[Stored records]
◇ ◇ ◇ ◇ ◇

Organism: Trochodendron aralioides
Source: MapMan bin assignment (PLAZA 5.0)

Genes assigned to this bin (20):
TAR636G1436, TAR626G1022, TAR628G0208, TAR636G1687, TAR628G0568, TAR374G1005, TAR624G1097, TAR628G0011, TAR574G0003, TAR628G0291, TAR626G1525, TAR383G1009, TAR622G0952, TAR365G0123, TAR629G3255, TAR381G0770, TAR383G0068, TAR365G0723, TAR371G1210, TAR374G1648

MapMan bin: Vesicle trafficking > endocytic trafficking > ESCRT-mediated sorting > ESCRT-regulatory factor (ISTL)
Identifier: 22.4.1.5
Parent terms: is a Vesicle trafficking > endocytic trafficking > ESCRT-mediated sorting
PWY-8404 in Minicystis rosea
Subsystem of Minicystis-rosea (paromita98/RECONSTRUCTION-OF-GENOME-SCALE-METABOLIC-MODEL), a genome-scale metabolic model of Minicystis rosea. It holds 23 reactions and 9 genes.

- 2-Phospho-D-glycerate <=> H2O + Phosphoenolpyruvate in the cytosol. 2-phospho-D-glycerate hydro-lyase (phosphoenolpyruvate-forming) (EC 4.2.1.11), encoded by NZ_CP016211_1_12162147_12163412. KEGG R00658; MetaNetX MNXR97932.
- H+ + ADP + Phosphoenolpyruvate => Pyruvate + ATP in the cytosol. ATP:pyruvate 2-O-phosphotransferase (EC 2.7.1.40), encoded by NZ_CP016211_1_15496382_15497797. KEGG R00200; MetaNetX MNXR103371.
- H+ + Phosphoenolpyruvate + GDP => Pyruvate + GTP in the cytosol. GTP:pyruvate 2-O-phosphotransferase (EC 2.7.1.40), encoded by NZ_CP016211_1_15496382_15497797. KEGG R00430; MetaNetX MNXR100460.
- H+ + Phosphoenolpyruvate + CDP => Pyruvate + CTP in the cytosol. CTP:pyruvate 2-O-phosphotransferase (EC 2.7.1.40), encoded by NZ_CP016211_1_15496382_15497797. KEGG R00572; MetaNetX MNXR103373.
- H+ + UDP + Phosphoenolpyruvate => Pyruvate + UTP in the cytosol. UTP:pyruvate 2-O-phosphotransferase (EC 2.7.1.40), encoded by NZ_CP016211_1_15496382_15497797. KEGG R00659; MetaNetX MNXR103372.
- H+ + Phosphoenolpyruvate + IDP => Pyruvate + ITP in the cytosol. ITP:pyruvate 2-O-phosphotransferase (EC 2.7.1.40), encoded by NZ_CP016211_1_15496382_15497797. KEGG R00724; MetaNetX MNXR103374.
- H+ + Phosphoenolpyruvate + dADP => Pyruvate + dATP in the cytosol. dATP:pyruvate 2-O-phosphotransferase (EC 2.7.1.40), encoded by NZ_CP016211_1_15496382_15497797. KEGG R01138; MetaNetX MNXR97145.
- H+ + Phosphoenolpyruvate + dGDP => Pyruvate + dGTP in the cytosol. dGTP:pyruvate 2-O-phosphotransferase (EC 2.7.1.40), encoded by NZ_CP016211_1_15496382_15497797. KEGG R01858; MetaNetX MNXR95613.
- H+ + Phosphoenolpyruvate + NDP => Pyruvate + NTP in the cytosol. NTP:pyruvate O2-phosphotransferase (EC 2.7.1.40), encoded by NZ_CP016211_1_15496382_15497797. KEGG R02320; MetaNetX MNXR107441.
- ATP + D-Fructose => H+ + ADP + D-fructose-1-phosphate in the cytosol. ATP:D-fructose 1-phosphotransferase (EC 2.7.1.3), no gene assigned. KEGG R00866; MetaNetX MNXR100936.
- D-fructose-1-phosphate <=> Glycerone-phosphate + D-Glyceraldehyde in the cytosol. D-Fructose 1-phosphate D-glyceraldehyde-3-phosphate-lyase (EC 4.1.2.13, 4.1.2.7), no gene assigned. KEGG R02568; MetaNetX MNXR99460.
- Glyceraldehyde3-phosphate <=> Glycerone-phosphate in the cytosol. D-glyceraldehyde-3-phosphate aldose-ketose-isomerase (EC 5.3.1.1), encoded by NZ_CP016211_1_5017400_5016648 or NZ_CP016211_1_8637479_8638228. KEGG R01015; MetaNetX MNXR104918.
- D-fructose-1,6-bisphosphate <=> Glycerone-phosphate + Glyceraldehyde3-phosphate in the cytosol. D-fructose-1,6-bisphosphate D-glyceraldehyde-3-phosphate-lyase (glycerone-phosphate-forming) (EC 4.1.2.13, 4.1.2.7), no gene assigned. KEGG R01068; MetaNetX MNXR99459.
- Sedoheptulose 1,7-bisphosphate <=> Glycerone-phosphate + D-Erythrose4-phosphate in the cytosol. Sedoheptulose 1,7-bisphosphate D-glyceraldehyde-3-phosphate-lyase (EC 4.1.2.13, 4.1.2.7), no gene assigned. KEGG R01829; MetaNetX MNXR99461.
- 1,6-di-O-phosphonato-beta-D-fructofuranose <=> Glycerone-phosphate + Glyceraldehyde3-phosphate in the cytosol. beta-D-fructose-1,6-bisphosphate D-glyceraldehyde-3-phosphate-lyase (glycerone-phosphate-forming) (EC 4.1.2.13, 4.1.2.7), no gene assigned.
- Phosphate + NAD + Glyceraldehyde3-phosphate <=> H+ + NADH + 1,3-Bisphospho-D-glycerate in the cytosol. D-Glyceraldehyde-3-phosphate:NAD+ oxidoreductase(phosphorylating) (EC 1.2.1.12), encoded by NZ_CP016211_1_8635201_8636202. KEGG R01061; MetaNetX MNXR100040.
- 3-Phosphoglycerate + ATP <=> ADP + 1,3-Bisphospho-D-glycerate in the cytosol. ATP:3-phospho-D-glycerate 1-phosphotransferase (EC 2.7.2.3), encoded by NZ_CP016211_1_8636286_8637449. KEGG R01512; MetaNetX MNXR102538.
- ATP + D-Glyceraldehyde => H+ + ADP + Glyceraldehyde3-phosphate in the cytosol. ATP:D-glyceraldehyde 3-phosphotransferase (EC 2.7.1.28), encoded by NZ_CP016211_1_1879219_1877579. KEGG R01059; MetaNetX MNXR104940.
- H2O + DPG => 2 H+ + 3-Phosphoglycerate + Phosphate in the cytosol. 2,3-bisphospho-D-glycerate 2-phosphohydrolase (EC 5.4.2.11, 3.1.3.13), encoded by NZ_CP016211_1_3157347_3156610.
- 2-Phospho-D-glycerate <=> 3-Phosphoglycerate in the cytosol. 2-Phospho-D-glycerate 2,3-phosphomutase (EC 5.4.2.11, 3.1.3.13), encoded by NZ_CP016211_1_3157347_3156610 or NZ_CP016211_1_8101560_8099986. KEGG R01518; MetaNetX MNXR102547.
- ATP + Volemulose => ADP + Sedoheptulose 1-phosphate in the cytosol. ATP:sedoheptulose 1-phosphotransferase (EC 2.7.1.3), no gene assigned. KEGG R03819; MetaNetX MNXR108451.
- 3-Phospho-D-erythronate <=> H2O + Phosphoenol-4-deoxy-3-tetrulosonate in the cytosol. 3-Phospho-D-erythronate hydro-lyase (EC 4.2.1.11), encoded by NZ_CP016211_1_12162147_12163412. KEGG R04206; MetaNetX MNXR108733.
- ATP + beta-D-Sedoheptulose => ADP + Sedoheptulose 1-phosphate in the cytosol. ATP:sedoheptulose 1-phosphotransferase (EC 2.7.1.3), no gene assigned.

Genes: NZ_CP016211_1_15496382_15497797, NZ_CP016211_1_12162147_12163412, NZ_CP016211_1_5017400_5016648, NZ_CP016211_1_8637479_8638228, NZ_CP016211_1_1879219_1877579, NZ_CP016211_1_8635201_8636202, NZ_CP016211_1_8636286_8637449, NZ_CP016211_1_3157347_3156610, NZ_CP016211_1_8101560_8099986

◇ ◇ ◇ ◇ ◇

Using the entries shown above, reproduce verbatim the lines from the line bearing "PWY-8404 in Minicystis rosea" to the line bearing "Subsystem of Minicystis-rosea", inclusive.

PWY-8404 in Minicystis rosea
Subsystem of Minicystis-rosea (paromita98/RECONSTRUCTION-OF-GENOME-SCALE-METABOLIC-MODEL), a genome-scale metabolic model of Minicystis rosea. It holds 23 reactions and 9 genes.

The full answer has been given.